# beta-Lactam resistance - Haemophilus influenzae 723
KEGG pathway hix01501
Organism: Haemophilus influenzae 723 (Prokaryotes > Bacteria > other Gammaproteobacteria > Haemophilus)
Class: Human Diseases > Drug resistance: antimicrobial

Interactions and regulation (reference wiring, genes placed by orthology)
- beta-Lactam antibiotics inhibits mrcA, pbpA, ftsI and the complex of bepE + ttgA.
- beta-Lactam antibiotics indirectly activates ampG and oppA_1 group (oppA_1, oppB, oppC, gsiA_5, gsiA_6).
- oppA_1 group indirectly activates nagZ.
- ampG indirectly activates nagZ.
- NTHI723_00722 [acrR] represses expression of ttgA and bepE.

Genes
- ampG (NTHI723_01336): beta-lactamase permease protein [K08218]
- nagZ (NTHI723_00653): Beta-hexosaminidase [K01207; EC 3.2.1.52]
- oppA_1 (NTHI723_00518): Periplasmic oligopeptide-binding protein precursor [K15580]
- oppB (NTHI723_00519): Oligopeptide transport system permease protein oppB [K15581]
- oppC (NTHI723_00520): Oligopeptide transport system permease protein oppC [K15582]
- gsiA_5 (NTHI723_00521): Glutathione import ATP-binding protein GsiA [K15583]
- gsiA_6 (NTHI723_00522): Glutathione import ATP-binding protein GsiA [K10823]
- NTHI723_00722: putative HTH-type transcriptional regulator [K18136]
- ttgA (NTHI723_00721): putative efflux pump periplasmic linker ttgA precursor [K03585]
- bepE (NTHI723_00720): Efflux pump membrane transporter BepE [K18138]
- mrcA (NTHI723_01249): Penicillin-binding protein A [K05366; EC 2.4.99.28, 3.4.16.4]
- pbpA (NTHI723_01685): Penicillin-binding protein A [K05515; EC 3.4.16.4]
- ftsI (NTHI723_00512): Peptidoglycan synthase FtsI precursor [K03587; EC 3.4.16.4]
AGORA2 Klebsiella pneumoniae 1162281: Glutathione metabolism
Organism: Klebsiella pneumoniae 1162281
13 reactions and 28 genes.
Reactions are grouped by the subsystem they have in other AGORA2 strains.

- L-cysteinylglycine + H2O → L-cysteine + Glycine in the cytoplasm. Alanyl Aminopeptidase (Cys-Gly) (EC 3.4.11.1, 3.4.11.2, 3.4.11.23, 3.4.13.-, 3.4.13.18), encoded by kp1162281_RS23140 or kp1162281_RS19590 or kp1162281_RS01210 or kp1162281_RS00135 or kp1162281_RS04955 or kp1162281_RS07980 or kp1162281_RS25155 or WP_004185110.1 or kp1162281_RS07980. Rhea 28786; KEGG R00899; MetaNetX MNXR95828.
- ATP + L-cysteine + L-glutamate → ADP + gamma-L-Glutamyl-L-cysteine + H+ + phosphate in the cytoplasm. Gamma-Glutamylcysteine Synthetase (EC 6.3.2.2), encoded by WP_004176954.1 or kp1162281_RS04320 or WP_002914353.1. Rhea 13288; KEGG R00894; MetaNetX MNXR100074.
- ATP + gamma-L-Glutamyl-L-cysteine + Glycine → ADP + Reduced glutathione + H+ + phosphate in the cytoplasm. Glutathione Synthetase (EC 6.3.2.3), encoded by kp1162281_RS05775. Rhea 13560; KEGG R00497; MetaNetX MNXR100450.
- 15(S)-HPETE(1-) + 2 Reduced glutathione ⇌ Oxidized glutathione + H2O + (15S)-15-Hydroxy-5,8,11-cis-13-trans-eicosatetraenoate in the cytoplasm. Glutathione: 15-HPETE oxidoreductase, encoded by kp1162281_RS21975 or WP_019705801.1 or WP_002901230.1.
- 2 Reduced glutathione + NADP+ ⇌ Oxidized glutathione + H+ + NADPH in the cytoplasm. glutathione disulfide reductase (EC 1.8.1.7), encoded by kp1162281_RS08225. MetaNetX MNXR2826.
- 2 Reduced glutathione + Hydrogen peroxide → Oxidized glutathione + 2 H2O in the cytoplasm. Glutathione Peroxidase (EC 1.11.1.9), encoded by WP_002901230.1 or kp1162281_RS21975 or WP_019705801.1 or kp1162281_RS21975 or WP_019705801.1 or WP_002901230.1. MetaNetX MNXR2828.
- (gamma-Glutamylcysteine)n-glycine + Reduced glutathione ⇌ [Glu(-Cys)]n+1-Gly + Glycine in the cytoplasm. Glutathione:poly(4-glutamyl-cysteinyl)glycine 4-glutamylcysteinyltransferase, encoded by WP_004889427.1 or WP_019705121.1.
- gamma-L-Glutamyl-L-cysteine → 5-oxoprolinate + L-cysteine in the cytoplasm. (5-L-Glutamyl)-L-Amino-Acid 5-Glutamyltransferase (Cyclizing) (EC 2.3.2.4), encoded by WP_002910650.1 or WP_002886724.1. KEGG R02743; MetaNetX MNXR105350.
- 5-oxoprolinate + ATP + 2 H2O → ADP + L-glutamate + H+ + phosphate in the cytoplasm. 5-Oxoproline Amidohydrolase (ATP-Hydrolysing) (Ir) (EC 3.5.2.9), encoded by WP_004145693.1 or kp1162281_RS05815 or WP_002916572.1. MetaNetX MNXR33124.
- L-3-Cyanoalanine + L-glutamate + H+ ⇌ gamma-Glutamyl-beta-cyanoalanine + H2O in the cytoplasm. (5-Glutamyl)-peptide:amino-acid 5-glutamyltransferase (EC 2.3.2.2), encoded by kp1162281_RS09560 or kp1162281_RS00790. MetaNetX MNXR74185.
- L-3-Cyanoalanine + L-glutamate + 2 H+ → gamma-Glutamyl-3-aminopropiononitrile + CO2 + H2O in the cytoplasm. (5-Glutamyl)-peptide:amino-acid 5-glutamyltransferase (EC 2.3.2.2), encoded by kp1162281_RS00790 or kp1162281_RS09560. MetaNetX MNXR79647.
- L-cysteinylglycine + L-glutamate → Reduced glutathione + H2O in the cytoplasm. Gamma-glutamyltransferase (EC 2.3.2.2), encoded by kp1162281_RS00790 or kp1162281_RS09560. MetaNetX MNXR31648.
- N1,N8-Bis(glutathionyl)spermidine + Hydroperoxide ⇌ H2O + ROH + Trypanothione disulfide in the cytoplasm. trypanothione:hydroperoxide oxidoreductase, encoded by WP_002913805.1 or WP_002890386.1 or WP_002906030.1.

++++

From the first line of the data above through the line containing "- ttgA (NTHI723_00721): putative", repeat each line exactly, and add nothing.

■ RESULT ■
# beta-Lactam resistance - Haemophilus influenzae 723
KEGG pathway hix01501
Organism: Haemophilus influenzae 723 (Prokaryotes > Bacteria > other Gammaproteobacteria > Haemophilus)
Class: Human Diseases > Drug resistance: antimicrobial

Interactions and regulation (reference wiring, genes placed by orthology)
- beta-Lactam antibiotics inhibits mrcA, pbpA, ftsI and the complex of bepE + ttgA.
- beta-Lactam antibiotics indirectly activates ampG and oppA_1 group (oppA_1, oppB, oppC, gsiA_5, gsiA_6).
- oppA_1 group indirectly activates nagZ.
- ampG indirectly activates nagZ.
- NTHI723_00722 [acrR] represses expression of ttgA and bepE.

Genes
- ampG (NTHI723_01336): beta-lactamase permease protein [K08218]
- nagZ (NTHI723_00653): Beta-hexosaminidase [K01207; EC 3.2.1.52]
- oppA_1 (NTHI723_00518): Periplasmic oligopeptide-binding protein precursor [K15580]
- oppB (NTHI723_00519): Oligopeptide transport system permease protein oppB [K15581]
- oppC (NTHI723_00520): Oligopeptide transport system permease protein oppC [K15582]
- gsiA_5 (NTHI723_00521): Glutathione import ATP-binding protein GsiA [K15583]
- gsiA_6 (NTHI723_00522): Glutathione import ATP-binding protein GsiA [K10823]
- NTHI723_00722: putative HTH-type transcriptional regulator [K18136]
- ttgA (NTHI723_00721): putative efflux pump periplasmic linker ttgA precursor [K03585]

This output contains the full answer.